On 30 Jul 2016, at 7:10, Kim Roar Foldøy Hauge wrote:
I'm no expert here, but postgrey is usually a purely local test. It should terminate with a "currently busy, try again later" message very quickly.
Unless your database is very large, yes.
SPF checks and white listing require dns lookups that can potentially take much longer. Several orders of magnitude longer.
Occasionally, yes, no matter how you do DNS. However, Postfix smtpd will do multiple DNS lookups that have a strong chance of being slow before getting to any policy daemon like Postgrey. Alternatively, postscreen is a much simpler process than smtpd and in its usual config does nearly no input processing while doing DNSBL lookups in parallel, time-limited to 10s. This is usually much more efficient for dealing with spambots than going through everything that smtpd does before calling any policy daemon. Most DNSBLs worth using have robust authoritative DNS, so (unlike SPF or IP->Hostname->IP checking, both of which can require many queries) it is rarely slow to get DNSBL results.
Efficient handling of spam is all about doing the least expensive tests first in terms of cpu/time. Caching DNS can probably help a bit, but it will still require the occasional lookup now and then that take a lot longer than a good greylisting implementation should ever do.
Actually, having a local (same machine or same LAN) caching DNS resolver is extremely helpful relative to using a resolver on the other side of a router (i.e. an ISP's resolver) or worse, somewhere on the other side of 2-20 routers (i.e. OpenDNS, Google Public DNS, etc.) A lookup from a local cache typically takes <10ms, while a lookup from a public DNS server routinely will have 30-100ms of network latency built in and even one's connectivity provider's DNS will probably have at least 10ms. In any case, a DNS lookup that isn't in a resolver's cache is likely to take on the order of 100ms (but potentially multiple seconds to timeout on lookups that lead nowhere, indirectly) on top of the network latency. This leads to another reason to have a local resolver dedicated to mail servers: you can tune reply timeouts to assure that you never suffer those really long waits.

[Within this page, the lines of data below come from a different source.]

EMBL GEMs Erwinia oleae DAPP PG531: Nitrogen metabolism
Organism: Erwinia oleae DAPP PG531
11 reactions and 9 genes.
The model file names no subsystems; reactions are grouped by the subsystem or pathway that their identifiers have in BiGG, VMH, KEGG or MetaCyc.

1. 4-(2-Aminoethyl)-1,2-benzenediol:oxygen oxidoreductase(deaminating)(flavin-containing), EC 1.4.99.4
   Dopamine + H2O + O2 → 3,4-Dihydroxyphenylacetaldehyde + Hydrogen peroxide + Ammonium  (periplasm)

2. Allantoinase, EC 3.5.2.5
   Allantoin + H2O → Allantoate + H+  (cytosol)
   Genes: WP_034944515.1 or WP_034950062.1

3. Carbamate kinase, EC 2.7.2.2
   ATP + CO2 + Ammonium ⇌ ADP + Carbamoyl phosphate + 2 H+  (cytosol)
   Genes: WP_034945061.1

4. Cyanate aminohydrolase, EC 4.2.1.104
   Cyanate + 3 H+ + Bicarbonate → 2 CO2 + Ammonium  (cytosol)

5. GLYCL 2, EC 2.1.2.10
   CO2 + 5,10-Methylenetetrahydrofolate + Nicotinamide adenine dinucleotide - reduced + Ammonium → Glycine + Nicotinamide adenine dinucleotide + 5,6,7,8-Tetrahydrofolate  (cytosol)
   Genes: WP_052118320.1

6. Carboxylic acid dissociation
   CO2 + H2O ⇌ Carbonic acid  (cytosol)
   Genes: WP_034944563.1

7. NADH:flavorubredoxin oxidoreductase, EC 1.7.1.14
   H+ + Nicotinamide adenine dinucleotide - reduced + 2 Nitric oxide → H2O + Nitrous oxide + Nicotinamide adenine dinucleotide  (cytosol)
   Genes: WP_034943655.1 and WP_034943658.1

8. Nitrous oxide reductase (nadh), EC 1.7.99.6
   H+ + Nitrous oxide + Nicotinamide adenine dinucleotide - reduced → H2O + Nicotinamide adenine dinucleotide + Nitrogen  (cytosol)
   Genes: WP_034945575.1

9. Phenethylamine oxidase, EC 1.4.3.6
   H2O + O2 + Phenethylamine → Hydrogen peroxide + Ammonium + Phenylacetaldehyde  (periplasm)

10. Tyramine:oxygen oxidoreductase(deaminating)(flavin-containing) (periplasm), EC 1.4.99.4
   H2O + O2 + Tyramine → 4-Hydroxyphenylacetaldehyde + Hydrogen peroxide + Ammonium  (periplasm)

11. Ureidoglycolate hydrolase, EC 3.5.3.19
   2 H+ + H2O + (-)-Ureidoglycolate → CO2 + Glyoxylate + 2 Ammonium  (cytosol)
   Genes: WP_034912539.1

Doing an expensive test on every mail when it's not needed is badly designed setup.
Which is not really a strong argument for Postgrey or any other greylisting tool that works as as a Postfix policy daemon. The only way to spare a Postfix server from the potentially very slow client hostname DNS queries is to have postscreen in front of smtpd, at least to do pre-greet enforcement.
Many of the dns based lists also limit the amount of checks per day. Worst case scenario, you stop getting results from lists due to over use.
Yes, but those query limits are designed to make sure that commercial entities that get value from those DNSBLs and are large enough to afford participation in keeping them in operation pay for that value they receive.
If you use google's 8.8.8.8 servers for dns lookups one can quickly run into that problem, I did. A high volume of dns checks could force you into having to pay for the amount of traffic you cause.
Using Google's public DNS or anything like it assures that a mail system is low-performing and unreliable. There's nothing wrong with running an amateur mail system but one should understand that using free distant DNS run by unaccountable entities relegates a mail system to "hobbyist" class.
Many expensive network (takes a long time) checks will probably make you run out of slots a lot faster than the reconnects due to greylisting will do due to the time spent waiting for the lookups to finish.
I can only imagine that being a problem, and only on a very busy and badly misconfigured mail server. I've run systems using multiple machines each handling over a million SMTP connections per day and never had a substantial problem with doing multiple DNSBL lookups on every connection that passes a short greeting delay and SPF checks on everything that gets to the point of body filtering (i.e. SPF within SpamAssassin.)
If speed of delivery is important, you could lower the amount of time mail stays greylisted. Ideally you'd like the mail delivered the first time a server tries to send it again. If a server tries to resend once, it will most likely try more than once anyway. Having a minimum time of 300 seconds, the default of postgrey, is probably a bit excessive.
Reducing that is unlikely to reduce delays, because a lot of systems use 300s as a minimum delay between retries; for a long time the standard queue run time for Sendmail was 300s and that has been the default for Postfix since v2.4. The main exceptions using shorter retry times would be high-volume mailing lists systems (legit or otherwise) that cannot afford to let their deferral queues grow large.